Catheter and Ostomy Care
Catheter and ostomy care covers the skilled nursing services that maintain urinary catheters and bowel or urinary diversions in the home, including catheter changes, stoma assessment, pouching, and complication management. Medicare recognizes this care as inherently skilled, and it anchors many long-running home health episodes.
Why catheter and ostomy care counts as a skilled need
Medicare's Benefit Policy Manual treats the insertion and routine replacement of urinary catheters, including suprapubic catheters, as skilled nursing. Ostomy care qualifies when the patient needs post-operative teaching, has a new or complicated stoma, or develops skin breakdown or other complications. This matters operationally because a stable, scheduled skilled service such as a monthly catheter change can support home health eligibility on its own, as long as the patient also meets homebound and other criteria. Document the clinical reason the service requires a nurse: catheter type and size, difficulty of insertion, stoma condition, and any history of obstruction, infection, or leakage.

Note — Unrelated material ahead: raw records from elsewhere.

photorespiration

Organism: Musa acuminata
Source: BananaCyc enzyme list, placed on PMN pathways by enzyme name (computationally predicted pathway/genome database)

Identifier: PWY-181
Synonyms: C2 photorespiratory carbon oxidation cycle; PCO cycle
Pathway class: Photosynthesis
Linked pathways: glycolate -> glycolate and glyoxylate degradation II; hydrogen peroxide -> superoxide radicals degradation; 3-phospho-D-glycerate -> Calvin-Benson-Bassham cycle; D-ribulose-1,5-bisphosphate -> Calvin-Benson-Bassham cycle
Evidence in the reference record: computational

Summary (from the reference record of this pathway):
General Information: Rubisco (ribulose bisphosphate carboxylase/oxygenase) is a bifunctional enzyme that catalyzes both the carboxylation and oxygenation of D-ribulose-1,5-bisphosphate (RuBP). The carboxylation process is generally known as CO2 fixation (Calvin-Benson-Bassham cycle) whereas the oxygenation process is known as photorespiration (this pathway). Oxygenation of RuBP leads to the production of one molecule of 3-phospho-D-glycerate and one of 2-phosphoglycolate. The two substrates (O2 and CO2) are competitive with regard to rubisco, so that an increase in CO2 concentration inhibits oxygenation and vice versa. Another important factor influencing the rate of oxygenation is temperature. Photorespiration is enhanced by high temperature. The reasons for this are twofold: (i) as temperatures increase the solubility of CO2 diminishes more rapidly than that of O2 and (ii) the specificity factor (Ω) of Rubisco (which represents a measure of the relative specificity of CO2 with O2) decreases with increasing temperatures between 7°C and 35°C. Under conditions of low CO2 and high O2 concentrations, RuBP is oxidized to 3-phosphoglycerate and 2-phosphoglycolate. The latter cannot be used in the Calvin-Benson-Bassham cycle and, instead, is salvaged in the photorespiration pathway. This salvage pathway involves three types of organelles: chloroplasts, peroxisomes and mitochondria. The main features of this pathway include: (i) the conversion of two-carbon molecule, 2-phosphoglycolate, into glycine; (ii) the decarboxylation of two glycines, which generates serine, CO2 and NH3; and (iii) the conversion of the three-carbon serine into 3-phosphoglycerate, which re-enters the CO2 fixation Calvin-Benson-Bassham cycle. The first step of the pathway involves the dephosphorylation of 2-phosphoglycolate, which not only recycles Pi within the chloroplast but also prevents accumulation of 2-phosphoglycolate, a potent inhibitor of triose-P isomerase (EC 5.3.1.1). In its dephosphorylated form glycolate is exported to the cytoplasm where it is oxidized in the peroxisomes to glyoxylate. The hydrogen peroxide generated during this step is detoxified by catalases (see superoxide radicals degradation; [PMID 15012254]) in the peroxisome. Glyoxylate is then converted into glycine by two different enzymes: serine:glyoxylate aminotransferase (EC 2.6.1.45) and glutamate:glyoxylate aminotransferase (EC 2.6.1.4). The actual desired outcome is the conversion of glyoxylate into hydroxypyruvate, which is the other products of serine:glyoxylate aminotransferase (glyoxylate + L-serine ↔ hydroxypyruvate + glycine). Glycine is in fact converted into serine in the mitochondrion by glycine decarboxylase where it is extremely abundant. Glycine decarboxylase has four different subunit (P, H, T and L), which catalyze the transfer of a methylene group from glycine to tetrahydropteroyl mono-L-glutamate with the concomitant release of NH3 and CO2, and production of NADH. [Note: NH3, which is an extremely valuable resource, is efficiently refixed by glutamine synthetase (EC 6.3.1.2) in the chloroplast. Moreover, the release of CO2 during the formation of serine decreases the overall efficiency of photosynthesis.] The methylene group is then transferred to another glycine molecule to form serine by a serine hydroxylmetyltransferase (EC 2.1.2.1). Back in the peroxisome, serine is used to convert glyoxylate into hydroxypyruvate via serine:glyoxylate aminotransferase (EC 2.6.1.45) as mentioned above. The last of the peroxisome steps consists in the reduction of hydroxypyruvate into D-glycerate by an NADH-dependent hydroxypyruvate reductase. Glycerate is then redirected to the chloroplast where it is phosphorylated to 3-phospho-D-glycerate and reenters the Calvin cycle. The outcome of photorespiration is loss of CO2 and energy in photosynthetic cells. The biological function of photorespiration is not clear. One possibility is that photorespiration is necessary under conditions of high light intensity and low CO2 concentration (i.e. when stomata is closed under water stress) to dissipate excess ATP and reducing power from the photosynthesis light reactions, thus to prevent damage to the photosynthetic apparatus.

Reactions in order:
1. D-ribulose-1,5-bisphosphate + dioxygen => 2-phosphoglycolate + 3-phospho-D-glycerate + 2 H+ (EC 1.13.11; RXN-961)
   no enzyme is linked to this step in the database
2. H2O + 2-phosphoglycolate => glycolate + phosphate (EC 3.1.3.18; GPH-RXN)
   enzyme: phosphoglycolate phosphatase, encoded by MA08_G01160, MA08_G29400, MA00_G04520
3. glycolate + dioxygen => glyoxylate + hydrogen peroxide (EC 1.1.3.15; RXN-969)
   no enzyme is linked to this step in the database
4. glycine + hydroxypyruvate <=> glyoxylate + L-serine (EC 2.6.1.45; SERINE-GLYOXYLATE-AMINOTRANSFERASE-RXN)
   enzyme: serine-glyoxylate aminotransferase, encoded by MA10_G31530, MA07_G22000, MA08_G25160
5. H+ + hydroxypyruvate + NADH <=> D-glycerate + NAD+ (EC 1.1.1.29; GLYCERATE-DEHYDROGENASE-RXN)
   no enzyme is linked to this step in the database
6. D-glycerate + ATP => H+ + 3-phospho-D-glycerate + ADP (EC 2.7.1.31; GLY3KIN-RXN)
   enzyme: D-glycerate 3-kinase, encoded by MA03_G16360
7. glycine + a tetrahydrofolate + NAD+ => a 5,10-methylenetetrahydrofolate + ammonium + CO2 + NADH (EC 1.4.1.27; GCVMULTI-RXN)
   enzyme: gcv system, encoded by MA05_G29150, MA11_G12940, MA02_G03410, MA03_G24830
   follows step 4
8. L-glutamate + glyoxylate <=> 2-oxoglutarate + glycine (EC 2.6.1.4; GLYCINE-AMINOTRANSFERASE-RXN)
   enzyme: glycine transaminase, encoded by MA06_G31240, MA07_G22000, MA08_G19610, MA08_G25160
   follows step 3
9. glycine + a 5,10-methylenetetrahydrofolate + H2O <=> L-serine + a tetrahydrofolate (EC 2.1.2.1; GLYOHMETRANS-RXN)
   enzyme: 5,10-methylenetetrahydrofolate:glycine hydroxymethyltransferase, encoded by MA10_G10950, MA10_G16070, MA10_G21260, MA06_G08130, MA06_G19130, MA06_G26030, MA03_G31970, MA07_G28730, MA08_G00320, MA09_G01590, MA09_G07020
   follows step 7

Genes (24): MA08_G01160, MA08_G29400, MA00_G04520, MA10_G31530, MA07_G22000, MA08_G25160, MA03_G16360, MA05_G29150, MA11_G12940, MA02_G03410, MA03_G24830, MA06_G31240, MA08_G19610, MA10_G10950, MA10_G16070, MA10_G21260, MA06_G08130, MA06_G19130, MA06_G26030, MA03_G31970, MA07_G28730, MA08_G00320, MA09_G01590, MA09_G07020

What visits typically involve
Common skilled interventions include:
- Changing indwelling or suprapubic catheters on the ordered schedule, often every 4 to 6 weeks
- Irrigating catheters when ordered for sediment or partial blockage
- Assessing the stoma and peristomal skin at each visit
- Changing and refitting pouching systems as the stoma matures or the abdomen changes
- Teaching the patient or caregiver emptying, appliance changes, and skin protection
- Monitoring for urinary tract infection, blockage, stomal retraction, prolapse, or peristomal hernia
Each note should tie the intervention to the order and record the patient's response.
Coding, PDGM, and supplies
These patients usually fall into the Complex Nursing Interventions clinical grouping under PDGM, based on the principal diagnosis. Supplies are a real cost consideration: catheters, drainage bags, pouches, barriers, and related non-routine supplies are bundled into the home health payment under consolidated billing while the patient is on service, so the agency, not an outside supplier, provides them. Build supply costs into your per-episode economics and standardize your formulary. Accurate coding of the underlying condition, such as neurogenic bladder or the disease that led to the ostomy, supports both the clinical grouping and the comorbidity adjustment.
What good looks like
Strong programs pair a predictable visit cadence with a clear independence plan. For long-term catheter patients, the schedule should match the order, changes should rarely be missed, and every unplanned visit for a blocked or dislodged catheter should document the problem, intervention, and outcome. For ostomy patients, track teaching progression: who performs the pouch change, how the skin looks, and what barriers remain. Recertification narratives should explain why skilled care continues, especially for stable patients where the skilled need is the catheter change itself. Standing PRN orders for unscheduled catheter problems keep after-hours visits compliant and billable.
Frequently asked questions
Can a monthly catheter change alone keep a patient on home health?
Yes, if all other eligibility criteria are met. Medicare treats routine periodic catheter changes as skilled nursing, so a homebound patient under a plan of care can remain on service for scheduled changes. Documentation must still support homebound status and practitioner certification for each 60-day period.
Who pays for ostomy supplies while a patient is on home health?
The home health agency. Non-routine medical supplies, including ostomy pouches and skin barriers, are bundled into the PDGM payment under consolidated billing while the patient is under a home health plan of care. After discharge, the patient can obtain supplies through a Part B supplier.
Is ostomy teaching still skilled if the patient has had the ostomy for years?
Usually only if something has changed. A new complication, peristomal skin breakdown, a decline in the patient's ability to self-manage, or a new caregiver can re-establish the need for skilled teaching. Routine pouch changes for a stable, independent patient are not a skilled service.